Records to process:
Organism: Dioscorea rotundata

Inferred computationally, by protein orthology, from the curated rice pathway; names of forms and residue numbers follow that pathway's proteins.

Steps (the source gives no order):

Step 1. Expression of XXT1
Outputs: DRNTG_15919
Compartment: cell wall

Step 2. Expression of CSLD1
Outputs: Homologues of CSLD1
Compartment: plasma membrane
Where:
  Homologues of CSLD1 = any of LOC120265460, DRNTG_11820, DRNTG_31475

Step 3. Expression of EXPA17
Outputs: LOC120284128
Compartment: cell wall

Step 4. Expression of SNDP1
Outputs: Homologues of SNDP1
Compartment: plasma membrane
Where:
  Homologues of SNDP1 = any of DRNTG_12220, LOC120280425

Step 5. Expression of NOX3
Outputs: LOC120282010
Compartment: plasma membrane

Step 6. Expression of ABIL2
Outputs: Homologues of PP2C-like
Compartment: cytosol
Where:
  Homologues of PP2C-like = any of LOC120258060, LOC120253045, DRNTG_19717, DRNTG_19196

Step 7. Expression of SAPK10
Outputs: Homologues of SnRK2-like
Compartment: cytosol
Where:
  Homologues of SnRK2-like = any of DRNTG_00877, LOC120252875, LOC120277318

Genes (15): DRNTG_00877, DRNTG_11820, DRNTG_12220, DRNTG_15919, DRNTG_19196, DRNTG_19717, DRNTG_31475, LOC120252875, LOC120253045, LOC120258060, LOC120265460, LOC120277318, LOC120280425, LOC120282010, LOC120284128

Pathway: Development of root hair
Plant Reactome R-DRO-9639861; GO: root hair cell development (GO:0080147)

Parent pathway: Root structure development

Task requirements: Copy out the entire listing above exactly.

Task output:
Organism: Dioscorea rotundata

Inferred computationally, by protein orthology, from the curated rice pathway; names of forms and residue numbers follow that pathway's proteins.

Steps (the source gives no order):

Step 1. Expression of XXT1
Outputs: DRNTG_15919
Compartment: cell wall

Step 2. Expression of CSLD1
Outputs: Homologues of CSLD1
Compartment: plasma membrane
Where:
  Homologues of CSLD1 = any of LOC120265460, DRNTG_11820, DRNTG_31475

Step 3. Expression of EXPA17
Outputs: LOC120284128
Compartment: cell wall

Step 4. Expression of SNDP1
Outputs: Homologues of SNDP1
Compartment: plasma membrane
Where:
  Homologues of SNDP1 = any of DRNTG_12220, LOC120280425

Step 5. Expression of NOX3
Outputs: LOC120282010
Compartment: plasma membrane

Step 6. Expression of ABIL2
Outputs: Homologues of PP2C-like
Compartment: cytosol
Where:
  Homologues of PP2C-like = any of LOC120258060, LOC120253045, DRNTG_19717, DRNTG_19196

Step 7. Expression of SAPK10
Outputs: Homologues of SnRK2-like
Compartment: cytosol
Where:
  Homologues of SnRK2-like = any of DRNTG_00877, LOC120252875, LOC120277318

Genes (15): DRNTG_00877, DRNTG_11820, DRNTG_12220, DRNTG_15919, DRNTG_19196, DRNTG_19717, DRNTG_31475, LOC120252875, LOC120253045, LOC120258060, LOC120265460, LOC120277318, LOC120280425, LOC120282010, LOC120284128

Pathway: Development of root hair
Plant Reactome R-DRO-9639861; GO: root hair cell development (GO:0080147)

Parent pathway: Root structure development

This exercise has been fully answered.